━━━━━ DATA ━━━━━

YWHAZ: innate immunity interactions
Curated in InnateDB. Organism: Homo sapiens.

APP interacts with YWHAZ (physical association). coimmunoprecipitation, brain, PMID 16049941
ATF1 interacts with YWHAZ (physical association). electrophoretic mobility supershift assay, PMID 24690670; pull down, PMID 24690670; chromatin immunoprecipitation assay, epithelial cell, uterine cervix, PMID 24690670
ATF2 interacts with YWHAZ (physical association). electrophoretic mobility supershift assay, PMID 24690670; pull down, PMID 24690670; chromatin immunoprecipitation assay, epithelial cell, uterine cervix, PMID 24690670
CTNNB1 interacts with YWHAZ (physical association). coimmunoprecipitation, kidney cell line, PMID 17287208; affinity chromatography technology, PMID 22912335; affinity chromatography technology, PMID 15492215
Complex of 12 interactors (physical association). anti tag coimmunoprecipitation, epithelial cell, embryonic kidney cell line, PMID 21903422
Complex of 18 interactors (physical association). pull down, epithelial cell, embryonic kidney cell line, PMID 21827211
FOXO1 interacts with YWHAZ (physical association). anti tag coimmunoprecipitation, kidney cell line, PMID 11237865; affinity chromatography technology, PMID 11237865
GCH1 interacts with YWHAZ (physical association). pull down, epithelial cell, embryonic kidney cell line, PMID 21988832; coimmunoprecipitation, epithelial cell, embryonic kidney cell line, PMID 21988832; affinity chromatography technology, PMID 21988832
HNRNPD interacts with YWHAZ (physical association). anti bait coimmunoprecipitation, head and neck squamous cell carcinoma cell line, PMID 26318153
IL7R interacts with YWHAZ (physical association). anti bait coimmunoprecipitation, CD4-positive helper T cell, PMID 20167604
IQGAP1 interacts with YWHAZ (physical association). pull down, PMID 15161933; pull down, epithelial cell, cervical cancer cell line, PMID 16161933
Mefv interacts with YWHAZ (physical association). anti tag coimmunoprecipitation, epithelial cell, embryonic kidney cell line, PMID 27482109
PRKD1 interacts with YWHAZ (physical association). pull down, PMID 12893243
Phosphorylation of YWHAZ by AKT1 (phosphorylation reaction; AKT1 as enzyme, YWHAZ as enzyme target). in-gel kinase assay, PMID 11956222
SQSTM1 physically interacts with YWHAZ (physical interaction). pull down, epithelial cell, kidney cell line, PMID 14702098
TBC1D4 interacts with YWHAZ (physical association). pull down, PMID 15161933
TSC2 interacts with YWHAZ (physical association). two hybrid, PMID 12176984; pull down, epithelial cell, cervical cancer cell line, PMID 12176984; coimmunoprecipitation, brain, PMID 12176984; two hybrid, PMID 12468542; pull down, PMID 15161933; affinity chromatography technology, PMID 22001647
TUBB interacts with YWHAZ (physical association). anti tag coimmunoprecipitation, epithelial cell, embryonic kidney cell line, PMID 15324660; affinity chromatography technology, PMID 15324660; coimmunoprecipitation, PMID 15324660
Ubiquitination reaction involving YWHAZ and UBB (ubiquitination reaction). ubiquitinase assay, T cell, T-lymphocyte cell line, PMID 24816145
YWHAZ interacts with Bad (physical association). anti tag coimmunoprecipitation, kidney cell line, PMID 10949026
YWHAZ interacts with FOXO4 (physical association). molecular sieving, PMID 14690436
YWHAZ interacts with GSK3B (physical association). pull down, kidney cell line, PMID 15073173; anti tag coimmunoprecipitation, kidney cell line, PMID 15073173
YWHAZ interacts with HIBADH (physical association). two hybrid, PMID 23840115
YWHAZ interacts with HNF1A (physical association). coimmunoprecipitation, hepatocyte, hepatoma cell line, PMID 18160415; affinity chromatography technology, PMID 18160415
YWHAZ interacts with KCMF1 (physical association). two hybrid, PMID 23840115
YWHAZ interacts with MAP3K6 (physical association). affinity chromatography technology, fibroblast, kidney cell line, PMID 19935702
YWHAZ interacts with NQO2 (physical association). two hybrid, PMID 23840115
YWHAZ interacts with PRKCE (physical association). pull down, PMID 12893243; affinity chromatography technology, PMID 11950841
YWHAZ interacts with RPTOR (physical association). anti tag coimmunoprecipitation, kidney cell line, PMID 18439900
YWHAZ interacts with SFN (physical association). pull down, PMID 15161933; affinity chromatography technology, PMID 17361185; two hybrid, PMID 23840115
YWHAZ interacts with TSC1 (physical association). pull down, epithelial cell, cervical cancer cell line, PMID 12176984; coimmunoprecipitation, brain, PMID 12176984
YWHAZ interacts with ZAK (physical association). pull down, epithelial cell, embryonic kidney cell line, PMID 21988832; coimmunoprecipitation, epithelial cell, embryonic kidney cell line, PMID 21988832; affinity chromatography technology, PMID 21988832
YWHAZ physically interacts with AKT1S1 (physical interaction). pull down, PMID 15161933
YWHAZ physically interacts with ATXN1 (physical interaction). anti tag coimmunoprecipitation, epithelial cell, cervical cancer cell line, PMID 12757707; pull down, PMID 12757707
YWHAZ physically interacts with Ksr1 (physical interaction). pull down, embryonic kidney cell line, PMID 18426801; two hybrid, PMID 9115393
YWHAZ physically interacts with MTOR (physical interaction). pull down, PMID 15161933
Raharjo, T.; Chang, W.; Verberne, M.; Peltenburg-Looman, A.; Linthorst, H.; Verpoorte, R. Cloning and over-expression of a cDNA encoding a polyketide synthase from Cannabis sativa (2004), Plant Physiol. Biochem., 42, 291-297.
Organisms: Cannabis sativa, Cannabis sativa Four-way
Substrates and products: 3 malonyl-CoA + hexanoyl-CoA -> ? (formation of a C12-polyketide, which is formed to olivetol and its carboxylated derivative olivetolic acid by an aldol reaction thrugh stilbene carboxylate synthase-like activity, overview) [Cannabis sativa, Cannabis sativa Four-way]; usage of 4-coumaroyl-CoA and malonyl-CoA as substrates, resulting product is naringenin, not resveratrol. The enzyme might show a broad specificity of substrate including aliphatic substrates such as isovaleryl-CoA, isobutyryl-CoA, and n-hexanoyl-CoA [Cannabis sativa, Cannabis sativa Four-way]
Function: physiological function (polyketide synthases play an important role in the biosynthesis of secondary metabolites such as resveratrol, a candidate for cancer chemoprevention and naringenin, the precursor for flavonoids. Olivetolic acid is also be expected to be synthesized by a PKS) [Cannabis sativa]
Source tissue: leaf (young) [Cannabis sativa]
Subunits: x * 42700, about, sequence calculation, x * 45000, SDS-PAGE [Cannabis sativa]
Molecular weight: 42700 Da (x * 42700, about, sequence calculation, x * 45000, SDS-PAGE) [Cannabis sativa]; 45000 Da (x * 42700, about, sequence calculation, x * 45000, SDS-PAGE) [Cannabis sativa]
pH optimum: 6.8 (assay at) [Cannabis sativa]
Temperature optimum: 30 °C (assay at) [Cannabis sativa]
pI: 6.04 (sequence calculation) [Cannabis sativa]
Cloning: gene pks, cDNA and amino acid sequence determination and analysis, overexpression of His-tagged PKS in Escherichia coli strain M15 [Cannabis sativa]

Raharjo, T.; Chang, W.; Choi, Y.; Peltenburg-Looman, A.; Verpoorte, R. Olivetol as product of a polyketide synthase in Cannabis sativa L (2004), Plant Sci., 166, 381-385.
Organisms: Cannabis sativa
Natural substrates and products: 3 malonyl-CoA + hexanoyl-CoA -> 3 CoA + 3,5,7-trioxododecanoyl-CoA + 3 CO2 (product: formation of olivetol via C12-polyketide, no formation of olivetolic acid, product identification by its UV-spectrum, mass spectrometry analysis and comparison with reference compound)
Substrates and products: 3 malonyl-CoA + hexanoyl-CoA -> 3 CoA + 3,5,7-trioxododecanoyl-CoA + 3 CO2 (product: formation of olivetol via C12-polyketide by condensation and cyclization reactions, stilbene synthase like mechanism, overview. No formation of olivetolic acid, UV-spectrum and mass spectrometry analysis)
Function: metabolism (the polyketide synthase catalyzes the first step of cannabinoid biosynthesis, leading to olivetolic acid); physiological function (olivetolic acid is the first intermediate involved in the cannabinoid biosynthesis in Cannabis sativa leading to the acidic forms of the major cannabinoids such as DELTA9-tetrahydrocannabinolic acid and cannabinolic acid)
Source tissue: flower; inflorescence (very high levels of cannabinoids in the flower tops); leaf (upper); no activity in seeds, roots, stems, and lower leaves
pH optimum: 6.8 (assay at)
Temperature optimum: 30 °C (assay at)

Gagne, S.; Stout, J.; Liu, E.; Boubakir, Z.; Clark, S.; Page, J. Identification of olivetolic acid cyclase from Cannabis sativa reveals a unique catalytic route to plant polyketides (2012), Proc. Natl. Acad. Sci. USA, 109, 12811-12816.
Organisms: Cannabis sativa
Natural substrates and products: 3 malonyl-CoA + hexanoyl-CoA -> 3 CoA + 3,5,7-trioxododecanoyl-CoA + 3 CO2 (reaction of tetraketide synthase, TKS; product: the C12-polyketide intermediate of the olivetol or olivetolic acid synthesis, olivetolic acid is the precursor for cannabinoid synthesis); tetraketide synthase produces olivetol from the C12 polyketide intermediate, while olivetolic acid cyclase produces olivetolic acid, overview
Substrates and products: 3 malonyl-CoA + hexanoyl-CoA -> 3 CoA + 3,5,7-trioxododecanoyl-CoA + 3 CO2 (reaction of tetraketide synthase, TKS); recombinant TKS enzyme produces triketide, pentyl diacetic acid lactone, and tetraketide, hexanoyl triacetic acid lactone, and olivetol in vitro
KM: no allosteric regulation of TKS
Function: metabolism (the enzyme is involved in the biosynthesis of cannabinoids, the glandular trichomes from female cannabis flowers are the primary site of cannabinoid biosynthesis, proposed cannabinoid biosynthetic pathway, overview. TKS synthesizes a diffusible intermediate that is converted to olivetolic acid by OAC); physiological function (the type III PKS, i.e. tetraketide synthase, from cannabis trichomes requires the presence of a polyketide cyclase enzyme, olivetolic acid cyclase, which catalyzes a C2-C7 intramolecular aldol condensation with carboxylate retention to form olivetolic acid. No physical interaction of TKS and OAC. Polyketide cyclases may play a role in generating plant chemical diversity)
Localisation: cytoplasm
Source tissue: flower (analysis of the transcriptome of glandular trichomes from female cannabis flowers for type III PKS activity, the primary site of cannabinoid biosynthesis); OAC transcript is present at high levels in glandular trichomes, an expression profile that parallels other cannabinoid pathway enzymes
Cloning: expression of TKS in Escherichia coli, transient co-expression of fluorescent-labeled TKS and OAC in Nicotiana benthamiana leaves shows that TKS and OAC, which lack predicted signal peptides, are both localized to the cytoplasm. Yeast cultures expressing TKS and OAC and fed sodium hexanoate produce olivetolic acid and olivetol in the medium but no alpha-pyrones

Tan, Z.; Clomburg, J.M.; Gonzalez, R. Synthetic pathway for the production of olivetolic acid in Escherichia coli (2018), ACS Synth. Biol., 7, 1886-1896 .
Organisms: Cannabis sativa
Cloning: expression in Escherichia coli
Application: synthesis (a synthetic pathway for the production of olivetolic acid in Escherichia coli is developed. Through combining OLA synthase and OLA cyclase expression with the required modules of a beta-oxidation reversal for hexanoyl-CoAgeneration, we demonstrate the in vivo synthesis of olivetolic acid from a single carbon source. The integration of additional auxiliary enzymes to increase hexanoyl-CoA and malonyl-CoA, along with evaluation of varying fermentation conditions enabled the synthesis of 80 mg/l olivetolic acid. Olivetolic acid has various pharmacological activities)

Kearsey, L.J.; Prandi, N.; Karuppiah, V.; Yan, C.; Leys, D.; Toogood, H.; Takano, E.; Scrutton, N.S. Structure of the Cannabis sativa olivetol-producing enzyme reveals cyclization plasticity in type III polyketide synthases (2019), FEBS J., 287, 1511-1524 .
Organisms: Cannabis sativa
Natural substrates and products: 3 malonyl-CoA + hexanoyl-CoA -> 3 CoA + 3,5,7-trioxododecanoyl-CoA + 3 CO2
Substrates and products: 3 malonyl-CoA + hexanoyl-CoA -> 3 CoA + 3,5,7-trioxododecanoyl-CoA + 3 CO2 (in the absence of olivetolic acid cyclase (OAC), a nonenzymatic C2 -> C7 decarboxylative aldol condensation of the tetraketide intermediate occurs forming olivetol. The apparent plasticity of the enzyme with only minor alterations in amino acid sequences demonstrates the subtle nature of the mechanistic discrimination. This involves interplay between multiple residues, an inherently flexible active site designed to accommodate a growing scaffold and easily convertible cyclization mechanism(s) with minimal intervention)
Crystal structure: cocrystallization of the enzyme with CoA (2 mM) is performed in 0.2 M potassium nitrate containing 20% w/v PEG 3350 for 72 h at 4 °C using the sitting drop vapour diffusion technique. Crystals are cryo-protected in the mother liquor containing 20% glycerol, followed by flash freezing in liquid nitrogen
Cloning: expression in Escherichia coli

Enzyme: EC 2.3.1.206: 3,5,7-trioxododecanoyl-CoA synthase.
Class: Transferases > Acyltransferases > Transferring groups other than aminoacyl groups
Synonyms: olivetol synthase, olivetol-forming PKS, OLS, PKS, polyketide synthase, tetraketide synthase, TKS, type III PKS, type III polyketide synthase
Flores-Sanchez 2008, Names used: olivetol synthase; olivetol-forming PKS; PKS; type III PKS
Taura 2009, Names used: olivetol synthase; OLS
Raharjo 2004a, Protein: gene pks [Cannabis sativa, Cannabis sativa Four-way]
Raharjo 2004a, Names used: polyketide synthase [Cannabis sativa]
Raharjo 2004b, Names used: PKS; polyketide synthase
Gagne 2012, Names used: tetraketide synthase; TKS; type III PKS; type III polyketide synthase
Tan 2018, Protein: OLS (B1Q2B6)
Tan 2018, Names used: OLA synthase; OLS
Kearsey 2019, Protein: OLS (B1Q2B6)
Kearsey 2019, Names used: tetraketide synthase; TKS
Category: Extraskeletal Myxoid Chondrosarcoma
Organism: Homo sapiens
Source: DisGeNet, disease

Members (5):
EWSR1, NR4A3, TAF15, TCF12, TFG
LLGL1 (lethal giant larvae homolog 1 (Drosophila))
Signalling relations curated in SPIKE. Organism: Homo sapiens.

Upstream: ATM regulates (effect not stated) LLGL1 by phosphorylation. Homolog of Mice gene Llglh ID 16897 [Matsuoka 2007, PMID 17525332]
Interacts with: ACD (IP) [PMID 16169070, 16713569]; DVL1 [PMID 16251968]; MAP1LC3B [PMID 20562859]; GABARAPL1 [PMID 20562859]
Taurocholate
KEGG compound C05122
Also called: Taurocholic acid; Cholyltaurine

## Properties
* Formula: C26H45NO7S
* Exact mass: 515.2917
* Mol weight: 515.70

## Reactions
* Taurocholate + H2O <=> Cholic acid + Taurine (R02797, EC 3.5.1.24)
* Choloyl-CoA + Taurine <=> CoA + Taurocholate (R03720, EC 2.3.1.65)

## Pathways
* Primary bile acid biosynthesis (map00120)
* Secondary bile acid biosynthesis (map00121)
* Taurine and hypotaurine metabolism (map00430)
* Metabolic pathways (map01100)
* Bile secretion (map04976)
* Cholesterol metabolism (map04979)

## Modules
* Conjugated bile acid biosynthesis, cholate => taurocholate/glycocholate (M00106)

## Classification
* Compounds with biological roles > Steroids > 24-Carbon atoms > Cholane derivatives
* Lipids > ST  Sterol lipids > ST04 Bile acids and derivatives > ST0402 C26 bile acids, alcohols, and derivatives
* Lipids > ST  Sterol lipids > ST05 Steroid conjugates > ST0504 Taurine conjugates

## Cross-references
* CAS: 81-24-3
* PubChem: 7544
* ChEBI: 181348 28865
* LIPIDMAPS: LMST05040001
* PDB-CCD: TCH[PDBj]
* J-GLOBAL: J8.603G
Automatic matches of the figure's words to Homo sapiens gene names (unchecked): EGFR, EGF, GRB2, CDC42, RAC1, ATF2, ELK1

Caption: Description of possible involved signalling pathways. Schematically description of possible involved signalling pathways in the activation and phosphorylation of EGFR, protein tyrosine kinases and downstream signalling following DE exposure. Extended and modified from Puddicombe SM et al. Clinical and Experimental Allergy, 2000, 30, 7–11. The graph is inserted to allow for better understanding of the pathways and mediators discussed in this paper and is by no means conclusive. The yellow box shows the PTK activation pathway through cellular and oxidative stress, cytokine receptors and GPCR. N-SH2 domian in PLC-gamma recognize Tyr 1173 and is primary contributor to PLC-gamma association with the EGFR. Moreover stimulation of various GPCRs such as lysophosphatic acid (LPA) and endothelin-1 (ET-1) rapidly induce phosphorylation of adaptor protein Shc and Shc – Grb2 complex formation. Tyr 1173 on EGFR can function as a docking site for PLC-gamma and PI3-K (green arrow from yellow box). Furthermore Tyr 1173 interact with both SH2 and PTB domains in adoptor protein Shc plays major role in the Ras signalling and subsequence the EGF mediated activation of JNK which is dependent on Shc and controlling JNK activation and possible signalling pathways involved in MEKK1 activation and regulation of JNK and p38 MAPKs after EGF stimulation (red arrows show the signalling direction in the blue box).
Paper: Diesel exhaust increases EGFR and phosphorylated C-terminal Tyr 1173 in the bronchial epithelium. Jamshid Pourazar, et al. Part Fibre Toxicol. 2008;5:8-8. PMC2405801, F2
Pathway figure: Description of possible involved signalling pathways
Pathway: 4-amino-4-deoxy-beta-L-arabinose-lipid A biosynthesis
Organism: Erwinia tasmaniensis (strain DSM 17950 / CFBP 7177 / CIP 109463 / NCPPB 4357 / Et1/99)

Class: Lipopolysaccharide metabolism

Member: Undecaprenyl phosphate-alpha-4-amino-4-deoxy-L-arabinose arabinosyl transferase, gene arnT (ETA_23790), UniProt B2VBI7, EC 2.4.2.43
  4-amino-4-deoxy-alpha-L-arabinopyranosyl di-trans,octa-cis-undecaprenyl phosphate + lipid IVA = lipid IIA + di-trans,octa-cis-undecaprenyl phosphate.
  Location: Cell inner membrane; Multi-pass membrane protein
  Evidence for the pathway: by sequence model
Pathway figure: Diverse role of Survival Motor Neuron Protein
Paper: Diverse role of Survival Motor Neuron Protein. Ravindra N. Singh, et al. Biochim Biophys Acta. ;1860(3):299-315. PMC5325804, F5
Candidate Homo sapiens genes, from OCR of the figure and alias matching: MAPK10, ACTA1, ACTG2, DSTN, LIMK1, ROCK1, ROCK2, UBA1, ACTA2, ACTB, ACTC1, CFL1, ACTG1, CFL2, JUN

Caption: (A) SMN involvement in regulation of actin dynamics. Rho-Associated Kinase (ROCK) phosphorylates Lim Kinase (LIMK) which in turn phosphorylates Cofilin (denoted by P in yellow circle) to contribute to actin dynamics regulation. SMN can prevent ROCK-mediated phosphorylation of Profilin2a (p2a) by interacting and forming a complex with p2a. When SMN is reduced, the interaction between p2a and ROCK increases, with a concomitant increase in p2a phosphorylation and a decrease in LIMK and Cofilin phosphorylation. Consequently, actin dynamics are deregulated and this leads to neurite outgrowth inhibition and neurodegeneration []. (B) SMN regulates the activation of c-Jun NH2-Terminal Kinases 3 (JNK3) by an unknown mechanism. When SMN is reduced, there is an increase in phosphorylation and thus activation of JNK3 and a subsequent increase in c-Jun phosphorylation. This increased activation can lead to neurodegeneration []. (C) SMN binds to and can regulate the level of Ubiquitin-Like Modifier Activating Enzyme 1 (UBA1; denoted by the dashed arrow). UBA1 can subsequently initiate the ubiquitination pathway that leads to degradation of target proteins. A reduction in UBA1 alters ubiquitin homeostasis and may lead to neurodegeneration [].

━━━━━

**GOAL OF THE EXERCISE**
Working from the data above, extract solely the lines from the one containing "Complex of 12" through the one containing "FOXO1 interacts with", exactly as they appear, both included.

**SOLUTION FOR THIS PROBLEM**
Complex of 12 interactors (physical association). anti tag coimmunoprecipitation, epithelial cell, embryonic kidney cell line, PMID 21903422
Complex of 18 interactors (physical association). pull down, epithelial cell, embryonic kidney cell line, PMID 21827211
FOXO1 interacts with YWHAZ (physical association). anti tag coimmunoprecipitation, kidney cell line, PMID 11237865; affinity chromatography technology, PMID 11237865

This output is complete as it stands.